BOISE — Idaho has close ties to the situation this week in Haiti where violent protests broke out sparked by a government plan to sharply increase gas taxes.
The demonstrations led to roadblocks, looting and burning buildings and three deaths. It forced the airport to shut down stranding Americans including a team from Saint Alphonsus Regional Medical Center in Boise. Dr. Matthew Brown, a pediatrician working in Nampa, is one of those doctors.

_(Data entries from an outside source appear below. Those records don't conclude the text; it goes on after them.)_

Paper: PMC12356310 (part 2 of 2)
Source: Rummagene, which extracts columns of genes from supplementary tables. Genes are given as human symbols even where the study used another organism, and not in the table's order.

Column: mmc1.xlsx-Rep_2_Control_and_Act_D-Gene_Name
Paper: PMC13814554 (part 2 of 4)
Gene lists read by software from the paper's tables and supplementary files (Rummagene). Names were converted to human gene symbols, whatever the organism studied; row order is not kept.

Column: mmc6.xlsx-A6912_Partition_2_GAM-gene_short_name; mmc6.xlsx-A6912_Partition_2_GAM-gene_id
Source: Rummagene, which extracts columns of genes from supplementary tables. Genes are given as human symbols even where the study used another organism, and not in the table's order.

Genes (22): CHD4 BRCA1 FGFR1 CDKN1A MLH1 NUBP2 MDM4 BAX MMP1 DDX5 MFN2 GRB2 CCNA1 UBA2 CCNE1 JUN DDB2 FOS RAE1 HDAC1 SNX9 MSH3
Column: mmc1.docx-2-Genes

Genes (7): MLH1 MSH3 CHD4 CDKN1A BRCA1 BAX GRB2
Column: mmc1.docx-3-Promoters

Genes (64): ANAPC2 AP3B1 ECT2 ACSF2 NUP85 RAI2 SNAI1 CARHSP1 KLF5 HMGA2 ATXN1 CCAR2 GUCA1B DNAJB1 DDX31 FBP1 PRMT5 TRAK1 PLD1 JUN CSTF2 FOS RPL17 NTRK1 RTN1 CAAP1 DVL2 PKM BARD1 PCMT1 NUDT2 XRCC1 NRIP1 HMX3 NOL4L LATS1 DDB1 SCRN2 DPH1 GDAP1 ISCA1 ACTG1 MOCS3 STAU1 COMMD1 SKP2 HDAC1 PML APPL1 MOXD1 MDC1 LMO2 AMPD2 CCDC6 CBX3 PRDX6 TDP1 POLD1 DDX39B EHMT2 GLI2 MCM7 REPIN1 CACNB2
Column: mmc1.docx-4-Protein

Genes (15): DDB2 UBA2 RAE1 MSH3 MFN2 MDM4 BRCA1 NUBP2 CCNE1 DDX5 CDKN1A CHD4 SNX9 BAX MLH1
Column: mmc1.docx-5-Gene

Paper: PMC9047009
Paper: PMC8939778
Source: Rummagene, which extracts columns of genes from supplementary tables. Genes are given as human symbols even where the study used another organism, and not in the table's order.

Column: ppat.1010395.s006.xlsx-Inflammatory_IFN_ISG-Inflammatory_genes_Interferons_and_ISGs_from_2A
Caption: such as CXCL10 and CXCL13 and a cluster of IFN genes (Fig 2A and **S3 Table**)  Interferon, inflammatory and antiviral genes.Genes used to generate the volcano plot of Fig 2A.(XLSX)  Click here for additional data file
Genes (461): DEK, GNA15, IRAK1, OAS1, IKBKG, ATM, TRIL, CARD16, SERPINB10, PRKCB, FCAR, NOD2, ITGA5, PDE7A, RAC1, ITGA9, SCYL3, MACIR, RIPK1, SEMA7A, IL4I1, GIMAP7, LRRK2, HAVCR2, IFITM3, HDAC9, KRT17, IRF7, PDCD4, EMP3, ATF1, LY96, IL17RC, CXCL9, TMEM106A, BCL3, GNAS, IFI44L, CCR5, S1PR2, OAS2, NLRC4, RGL1, NFKBIZ, IL4R, TMIGD3, CD86, BCL2L14, CXCL11, IFI27, PTGS2, MS4A6E, NDRG1, PLA2G2A, IFI16, SGMS1, CSF1, GGT5, CD82, SERPINF2, LCP2, CCL3L1, ACHE, CCR4, TNFSF15, TLR2, TICAM1, BNIP3, CCL8, EPSTI1, C2CD4B, DDX60, SCARB1, BST2, CD4, TOLLIP, THBD, ZNF395, CALHM6, HAS2, IL15, LPCAT2, PTGES, PPIB, FASN, IFNA14, JUNB, CASP2, PTX3, HYAL3, JAK3, CDK6, CASP4, HCK, CCL23, CERS6, RIPK2, TNFSF10, TANK, RTP4, IL18R1, VNN1, TUSC2, BATF2, HYAL2, AIMP1, S100A12, DUSP2, CRHBP, IL10RA, SCN1B, PRTN3, FCGR2B, IRF1, ZBP1, CKB, PLA2G2D, P2RY2, CTSG, TLR4, EIF2AK1, IL12A, TBXA2R, NOD1, RIGI, CD47, TRPM2, AQP9, IL10RB, KLF6, PAFAH1B1, ADM, GCH1, PLEKHO1, FCER1A, PTGIR, SPHK1, CXCL6, GIMAP8, PDE2A, TREM2, CD83, IL18RAP, MYD88, IL1RAP, CCL19, PGLYRP1, CSF3, GBP6, CDC7, MAP2K3, PRKAR1A, APPL2, JAK2, MBP, ACSL1, GNRH2, MMP9, TRAF3IP2, HDAC5, TNFRSF14, TLR6, BATF, PTGER2, SPP1, PARP14, TRAF2, HRH4, SERPINE1, IRAK3, ADAM8, IL7, CCRL2, C5AR2, PDE4B, SLC31A1, IL27, PLD3, IL15RA, PLEK, IL23A, MXD1, NDST1, GBP2, ENPP2, ARAP3, TLR3, CHST2, IFNGR2, TNFAIP6, IFNAR2, LCP1, SEMA4D, C3AR1, PLA2G4C, P2RX4, BTK, ADAM19, CCL2, IFNG, BID, IFNL3, S100A9, HERC6, CXCL14, VWF, RHBDF2, CDKN1A, DTX3L, B4GALT1, MPO, ANXA3, ITGAM, KCNA3, CCL20, PXK, IFNA21, C5, SYK, CXCL10, GNAI3, PVR, IFNL1, TNFRSF8, FCGR2A, SERPINA1, ICAM1, NFKB1, FCGR3B, AHR, CXCL1, HERC5, FCN1, KARS1, IL12RB1, IFITM2, CDO1, IGFBP4, NFKBIA, CAMK1D, GPR132, PML, FFAR3, IL1B, FAS, TNFSF14, CEBPB, CCL3L3, LYN, GBP1, TNIP2, MMP25, LILRB1, IL17RA, IL6, GPSM3, LACC1, IFNA17, BDKRB2, WNT5A, PARP12, PTPRE, LTC4S, IFNLR1, CD14, RORC, MDK, ROCK2, SIGLEC14, CST7, NFATC3, GNAQ, VAMP8, IFIT2, ISG20, CXCL8, MCL1, NAIP, IFNA4, SERPINB1, IFIH1, CMKLR1, TIMP1, ADK, CCL4, ABCF1, PIK3CD, NMI, GIMAP4, SLC31A2, KRT16, PLSCR1, MR1, GLRB, KIT, CD274, MNDA, RELA, ATP2A2, TLR10, CCL21, CD55, MAP2K1, IRAK2, EDNRB, LILRA2, ARG2, RELB, GSDMD, CEBPA, CHID1, SCARF1, RNF144B, IFNGR1, FUT7, BCL6, PLA2G4A, HRH1, F2RL1, SCUBE1, HRH2, IFIT1, THBS1, NUPR1, IL6R, B2M, ALOX15, IL27RA, MICA, STARD7, CEBPD, P2RY6, CHRNA9, TNFRSF4, PTGFR, TREM1, SLAMF8, CD163, CCR1, MMP14, IFIT5, ANGPTL4, VCAM1, TNFAIP2, IL31RA, OSM, FLOT1, RHOG, CGAS, CERS4, SUCNR1, NLRP3, SMAD1, STAT3, IFNW1, LDLR, MX1, MST1, SRF, PLAA, CCR2, TNFRSF1B, HAPLN3, IFI6, TLR8, IFNA2, PTGDR, LY6E, OASL, NLRP6, CD36, FPR2, CASP1, AHCY, APOBEC3A, CEBPE, TNF, FRMD8, IFITM1, OAS3, FAM20A, GPR183, FLT1, DHX58, PRKACB, EIF2AK2, PANX1, FPR3, STAP1, RGS16, CHI3L1, TXN, IFNA1, GPR84, PSTPIP1, USP18, CMPK2, CSF3R, C5AR1, BAX, CD163L1, AZU1, SPI1, PLGRKT, FBXO39, INHBA, IFNL2, ADORA2B, TBK1, IL18, NAMPT, HDAC4, IFNA8, IFNA10, HK1, EGF, CYBA, KITLG, SELL, EPHA2, IFIT3, HCLS1, PTGS1, CXCR2, CD38, C2, S100A8, TREML2, ATF5, ISG15, TNFSF9, RSAD2, IL17D, PADI4, IDO1, TPST1, GRB2, TCIRG1, LIMK1, CYP26B1, SDC4, TRIM25, MX2, DEFB1, ADRM1, IFNA6, CXCR3, APOL2, CXCL2, LY75, TLR1, CD40, CXCL13, ANKRD22, AIM2, SIGLEC1, PTGER4, CORO1A, OSMR, CCL5, CCL7

Column: ppat.1010395.s006.xlsx-Inflammatory_IFN_ISG-Schoggins_Rice_ISGs
Genes (303): C1S, IFIH1, DYNLT1, TIMP1, FCGR1A, FKBP5, IFNGR1, FBXO6, TREX1, MAP3K14, ARHGEF3, OGFR, CDK17, NFIL3, VMP1, CYP1B1, MAFB, MKX, CEACAM1, NT5C3A, FFAR2, OPTN, PLAAT4, MICB, SMAD3, DTX3L, MCUB, GALNT2, SLC15A3, TRIM14, GEM, ISG15, SPTLC2, TENT5A, ISG20, TNFAIP6, SAA2, TYMP, CXCL9, BAG1, WARS1, GBP2, RNF24, BCL3, RBCK1, SOCS1, CXCL11, TENT5C, APOBEC3G, IGFBP2, ADAR, HES4, FNDC3B, MX1, ANKRD22, SLFN12, MT1G, CDKN1A, HPSE, PI4K2B, JUNB, UBE2L6, PRKD2, NAMPT, B4GALT5, NMI, TLK2, GTPBP2, IFI6, IDO1, PLEKHA4, CCL2, AMPH, IFI16, APOBEC3A, GZMB, MYD88, IL15RA, CHMP5, TDRD7, SLC16A1, RASGEF1B, IFI44, SPATS2L, OAS1, JADE2, ETV6, TMEM255A, CRP, RAB27A, SNN, BST2, CFB, SCARB2, IRF1, PFKFB3, IRF9, CASP1, ODC1, CCL8, SCO2, CLEC4E, BUB1, NCF1, ELF1, GBP3, FLT1, IL15, IFI35, GBP1, CCL5, SIRPA, DDX3X, PARP12, ZNF107, PTMA, SAT1, MT1H, NOS2, IFITM2, HELZ2, TLR3, TNFAIP3, MVB12B, SERPING1, OAS2, CGAS, HSH2D, PSMB9, S100A8, PSMB8, MSR1, SPSB1, TNFSF10, MT1F, CCND3, MAFF, RTP4, LMO2, VAMP5, ANGPTL1, CLEC2B, MT1M, CD274, N4BP1, MAB21L2, IL1R1, SAMHD1, PIM3, CD38, BTN3A3, DEFB1, CSRNP1, CLEC4D, TLR7, IRF7, BMAL1, ZBTB21, CNP, CTCFL, CD163, ZBP1, PMM2, NAPA, ETV7, TNFRSF10A, PLSCR1, GCH1, IFIT5, UBA7, CX3CL1, DDX60, EIF2AK2, SP110, UNC93B1, RIGI, STAT2, NRN1, B2M, MAX, JAK2, ADAMDEC1, WHAMM, EXT1, EPSTI1, PMAIP1, TRIM21, APOL6, FNDC4, ABTB2, MT1X, LGALS9, GPX2, IRF2, BCL2L14, LAP3, TRIM56, CD69, GLRX, CPT1A, ADM, KIAA0040, GCA, HK2, P2RY6, PPM1K, HESX1, MYOF, ATF3, STAT1, DHX58, TRIM38, ANKFY1, HERC6, RSAD2, HEG1, TRIM5, GLIPR2, MOV10, CYTH1, PNRC1, TAP1, STAP1, TXNIP, STEAP4, APOL2, MTHFD2L, TMEM51, ACSL1, LY6E, OASL, CEBPD, GAK, MCL1, NCOA3, USP18, SAMD4A, G6PC1, IFIT2, ALYREF, IFITM3, RBM25, RNF19B, AIM2, CD80, IFI44L, DUSP5, IFIT1, ANXA2R, FUT4, THBD, SLFN5, ST3GAL4, DDIT4, PRAME, APOL3, RASSF4, GK, PNPT1, CCL19, IFITM1, PDK1, CMTR1, ZC3HAV1, SLC25A28, DCP1A, CCR1, GTPBP1, PHF11, PXK, NOD2, PML, CCL4, IFI30, IL6ST, UPP2, SERPINB9, TAP2, TMEM140, STARD5, MS4A4A, NUP50, BATF2, BLZF1, TRIM25, RETREG1, TRAFD1, EHD4, VEGFC, ARG2, LRG1, TAGAP, AQP9, IFI27, IFIT3, CXCL10, OAS3, XAF1, TFEC, PLIN2, CASP7, MX2, IL1RN

Column: ppat.1010395.s006.xlsx-Inflammatory_IFN_ISG-Unnamed_10
Genes (56): PUS1, TRIM34, SLC25A30, ZNF385B, PADI2, RGS1, EIF3L, CD9, LAMP3, COMMD3, CRY1, FZD5, GJA4, TBX3, CDK18, CREB3L3, ABLIM3, MASTL, CCDC92, YBX3, TCF7L2, ULK4, SLC1A1, ATP10D, NPAS2, LIPA, EPAS1, SERPINE1, PDGFRL, PABPC4, ALDH1A1, IFNLR1, LGALS3, MAP3K5, IL17RB, CCNA1, AKT3, SOCS2, AHNAK2, MCOLN1, SUN2, BLVRA, CD74, LGMN, RNASE4, LEPR, ENPP1, RPL22, SSBP3, CES1, GMPR, ERLIN1, ABCA9, GPATCH11, NDC80, APOL1

Column: ppat.1010395.s009.xlsx-AM--M0_M1_M2_Macrophages-Vascular_Disease_and_Thrombosis_in_SARS-CoV-2-infected_Rhesus_Macaques_PMID_33065030_PMCID_PMC7546181_DOI_10_1016_j_cell_2020_10_005; ppat.1010395.s010.xlsx-IM--M0_M1_M2_Macrophages-Vascular_Disease_and_Thrombosis_in_SARS-CoV-2-infected_Rhesus_Macaques_PMID_33065030_PMCID_PMC7546181_DOI_10_1016_j_cell_2020_10_005
Caption: with lethal influenza (n = 5). See also S2 Fig for M2 genes and **S6**  M0, M1 and M2-type genes.Genes expressed in AMs used in Figs 3F and S3.(XLSX)  Click here for additional data file
Genes (27): SLC15A3, CXCL3, NCF2, QPCT, TNFSF14, CXCL5, VNN1, MMP9, DCSTAMP, CCL7, SLAMF8, PPBP, CSF1, C5AR1, SLC12A8, GPC4, CHI3L1, PLA2G7, MARCO, IGSF6, ACP5, CCL22, COL8A2, CCDC102B, HK3, CYP27A1, BHLHE41

Column: ppat.1010395.s009.xlsx-AM--M0_M1_M2_Macrophages-Unnamed_4; ppat.1010395.s010.xlsx-IM--M0_M1_M2_Macrophages-Unnamed_4
Caption: with lethal influenza (n = 5). See also S2 Fig for M2 genes and **S6**  M0, M1 and M2-type genes.Genes expressed in AMs used in Figs 3F and S3.(XLSX)  Click here for additional data file
Genes (43): APOL3, PTGIR, KYNU, APOBEC3A, ACHE, TNFAIP6, CYP27B1, SLC2A6, IL12B, IL1B, HESX1, CD69, TRPM4, CXCL13, IDO1, CXCL10, IL2RA, IL23A, CCR7, IFI44L, NOD2, MACF1, PLA1A, CCL5, CD38, CCL19, TNIP3, SLAMF1, CXCL11, SOCS1, RSAD2, DHX58, RASSF4, TNF, ARRB1, LAG3, IL12A, LAMP3, CD40, CXCL9, APOL6, IL6, TLR7

Column: ppat.1010395.s009.xlsx-AM--M0_M1_M2_Macrophages-Unnamed_8; ppat.1010395.s010.xlsx-IM--M0_M1_M2_Macrophages-Unnamed_8
Caption: with lethal influenza (n = 5). See also S2 Fig for M2 genes and **S6**  M0, M1 and M2-type genes.Genes expressed in AMs used in Figs 3F and S3.(XLSX)  Click here for additional data file
Genes (33): AIF1, CD163, GAS7, CD209, HTR2B, GSTT1, CLEC4A, ALOX15, CD4, HRH1, IL4, CRYBB1, MMP2, CCL23, MRC1, STAB1, FES, NPL, FRMD4A, MERTK, MMP9, P2RY13, RENBP, IL13, WNT5B, CLEC10A, PDCD1LG2, MS4A6A, NME8, FZD2, CCL13, MMP7, CFP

“The streets were completely barricaded, and fires were everywhere and large crowds of people demonstrating,” Brown said. “It was unsafe to be on the major roads in Port-au-Prince.”
They were working with Project Haiti, a non-profit dedicated to medical care and education in the impoverished Caribbean nation.
“We were actually down to complete an installation and training on a new digital radiography, or digital X-ray system,” he said.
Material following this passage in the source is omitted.